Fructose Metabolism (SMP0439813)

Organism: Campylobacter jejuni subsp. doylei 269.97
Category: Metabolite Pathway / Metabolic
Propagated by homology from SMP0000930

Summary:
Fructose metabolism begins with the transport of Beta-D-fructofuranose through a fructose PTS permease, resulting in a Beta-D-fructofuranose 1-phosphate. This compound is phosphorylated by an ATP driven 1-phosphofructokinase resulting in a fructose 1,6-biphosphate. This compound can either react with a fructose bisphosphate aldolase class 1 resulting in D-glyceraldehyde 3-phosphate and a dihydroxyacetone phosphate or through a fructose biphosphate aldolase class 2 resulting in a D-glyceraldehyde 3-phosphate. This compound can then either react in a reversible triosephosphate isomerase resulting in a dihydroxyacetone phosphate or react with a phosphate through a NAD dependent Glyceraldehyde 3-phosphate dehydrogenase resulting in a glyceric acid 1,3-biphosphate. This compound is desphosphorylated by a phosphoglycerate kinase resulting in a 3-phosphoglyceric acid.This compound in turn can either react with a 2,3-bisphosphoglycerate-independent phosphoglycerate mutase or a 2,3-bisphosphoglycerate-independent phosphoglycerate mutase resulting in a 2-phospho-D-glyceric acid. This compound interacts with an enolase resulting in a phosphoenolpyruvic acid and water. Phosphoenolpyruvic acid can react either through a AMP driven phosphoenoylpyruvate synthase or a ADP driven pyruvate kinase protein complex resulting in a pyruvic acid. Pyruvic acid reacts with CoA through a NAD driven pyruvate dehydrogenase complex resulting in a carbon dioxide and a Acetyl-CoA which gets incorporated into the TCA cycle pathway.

* * *

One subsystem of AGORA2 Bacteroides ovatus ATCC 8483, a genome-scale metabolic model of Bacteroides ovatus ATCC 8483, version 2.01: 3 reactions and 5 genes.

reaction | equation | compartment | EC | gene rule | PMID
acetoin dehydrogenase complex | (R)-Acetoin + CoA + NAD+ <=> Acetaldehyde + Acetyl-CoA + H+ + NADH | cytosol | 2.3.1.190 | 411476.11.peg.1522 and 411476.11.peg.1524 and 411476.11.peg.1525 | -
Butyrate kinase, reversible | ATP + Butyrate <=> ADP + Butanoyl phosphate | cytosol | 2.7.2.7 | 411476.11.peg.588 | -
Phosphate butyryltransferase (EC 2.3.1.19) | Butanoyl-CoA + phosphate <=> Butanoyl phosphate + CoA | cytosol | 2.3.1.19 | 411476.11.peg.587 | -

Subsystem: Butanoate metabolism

* * *

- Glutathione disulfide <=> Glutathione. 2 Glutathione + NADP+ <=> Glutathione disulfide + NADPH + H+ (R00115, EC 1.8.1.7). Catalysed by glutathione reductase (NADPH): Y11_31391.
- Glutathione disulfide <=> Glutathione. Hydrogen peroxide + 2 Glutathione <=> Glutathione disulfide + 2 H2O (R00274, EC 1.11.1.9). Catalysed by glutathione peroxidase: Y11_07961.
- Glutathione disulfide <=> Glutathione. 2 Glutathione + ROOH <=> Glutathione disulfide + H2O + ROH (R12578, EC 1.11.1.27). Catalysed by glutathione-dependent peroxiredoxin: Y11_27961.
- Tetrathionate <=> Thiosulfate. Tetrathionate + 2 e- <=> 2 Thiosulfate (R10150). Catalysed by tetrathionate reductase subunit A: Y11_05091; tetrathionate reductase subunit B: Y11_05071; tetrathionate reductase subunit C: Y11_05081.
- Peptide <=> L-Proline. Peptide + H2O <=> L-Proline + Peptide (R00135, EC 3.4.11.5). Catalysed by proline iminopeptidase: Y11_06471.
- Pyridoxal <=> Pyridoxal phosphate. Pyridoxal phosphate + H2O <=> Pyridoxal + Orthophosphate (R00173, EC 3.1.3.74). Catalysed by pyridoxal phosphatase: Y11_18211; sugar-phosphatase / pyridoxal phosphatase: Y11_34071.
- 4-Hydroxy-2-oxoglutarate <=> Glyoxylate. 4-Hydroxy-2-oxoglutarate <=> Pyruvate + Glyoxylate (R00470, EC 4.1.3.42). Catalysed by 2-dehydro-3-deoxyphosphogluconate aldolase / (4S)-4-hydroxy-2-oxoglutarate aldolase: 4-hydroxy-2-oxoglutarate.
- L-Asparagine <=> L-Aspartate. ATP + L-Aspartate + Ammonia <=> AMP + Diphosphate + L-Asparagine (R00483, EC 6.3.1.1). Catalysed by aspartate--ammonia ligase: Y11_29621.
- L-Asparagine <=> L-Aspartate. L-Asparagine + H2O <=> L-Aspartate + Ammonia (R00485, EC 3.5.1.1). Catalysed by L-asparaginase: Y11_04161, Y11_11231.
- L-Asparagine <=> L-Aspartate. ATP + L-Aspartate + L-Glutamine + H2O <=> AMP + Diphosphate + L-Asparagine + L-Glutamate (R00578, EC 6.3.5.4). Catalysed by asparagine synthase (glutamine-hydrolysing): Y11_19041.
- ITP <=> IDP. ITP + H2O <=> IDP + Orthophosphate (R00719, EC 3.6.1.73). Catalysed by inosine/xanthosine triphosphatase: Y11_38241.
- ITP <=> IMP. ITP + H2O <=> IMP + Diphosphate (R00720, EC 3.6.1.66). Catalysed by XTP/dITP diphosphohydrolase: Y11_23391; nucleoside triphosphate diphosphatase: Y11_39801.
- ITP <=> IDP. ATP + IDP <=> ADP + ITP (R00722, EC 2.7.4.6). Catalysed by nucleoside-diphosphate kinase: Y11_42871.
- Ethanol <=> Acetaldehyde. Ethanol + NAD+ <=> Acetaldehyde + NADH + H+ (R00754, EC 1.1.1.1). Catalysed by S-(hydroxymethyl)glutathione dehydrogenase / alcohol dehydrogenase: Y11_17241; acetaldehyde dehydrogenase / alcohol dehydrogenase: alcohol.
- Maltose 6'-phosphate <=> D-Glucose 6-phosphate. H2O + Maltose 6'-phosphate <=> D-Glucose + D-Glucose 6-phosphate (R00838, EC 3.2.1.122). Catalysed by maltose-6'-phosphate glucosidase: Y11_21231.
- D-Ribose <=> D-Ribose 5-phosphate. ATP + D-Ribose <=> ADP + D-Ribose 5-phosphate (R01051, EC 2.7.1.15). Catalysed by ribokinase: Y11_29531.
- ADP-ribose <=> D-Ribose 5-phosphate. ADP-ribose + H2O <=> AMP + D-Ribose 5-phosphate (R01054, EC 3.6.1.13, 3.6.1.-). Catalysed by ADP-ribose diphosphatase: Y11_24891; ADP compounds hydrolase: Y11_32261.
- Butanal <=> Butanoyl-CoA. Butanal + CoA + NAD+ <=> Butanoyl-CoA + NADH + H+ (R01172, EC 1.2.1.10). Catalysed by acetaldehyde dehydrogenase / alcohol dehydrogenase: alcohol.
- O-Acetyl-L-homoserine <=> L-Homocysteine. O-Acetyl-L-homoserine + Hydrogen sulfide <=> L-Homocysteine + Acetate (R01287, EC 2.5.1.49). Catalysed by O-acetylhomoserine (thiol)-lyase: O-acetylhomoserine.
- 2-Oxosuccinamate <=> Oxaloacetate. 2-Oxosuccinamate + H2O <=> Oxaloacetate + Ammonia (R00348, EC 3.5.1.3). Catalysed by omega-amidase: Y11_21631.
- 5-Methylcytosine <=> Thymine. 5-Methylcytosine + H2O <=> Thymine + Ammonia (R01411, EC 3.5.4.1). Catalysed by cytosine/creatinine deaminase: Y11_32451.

* * *

Exercise aim –
Could you repeat exactly the lines in the listing above from the one with "reaction | equation" down to the one with "Subsystem: Butanoate metabolism"? Include both of those lines.

Your solution –
reaction | equation | compartment | EC | gene rule | PMID
acetoin dehydrogenase complex | (R)-Acetoin + CoA + NAD+ <=> Acetaldehyde + Acetyl-CoA + H+ + NADH | cytosol | 2.3.1.190 | 411476.11.peg.1522 and 411476.11.peg.1524 and 411476.11.peg.1525 | -
Butyrate kinase, reversible | ATP + Butyrate <=> ADP + Butanoyl phosphate | cytosol | 2.7.2.7 | 411476.11.peg.588 | -
Phosphate butyryltransferase (EC 2.3.1.19) | Butanoyl-CoA + phosphate <=> Butanoyl phosphate + CoA | cytosol | 2.3.1.19 | 411476.11.peg.587 | -

Subsystem: Butanoate metabolism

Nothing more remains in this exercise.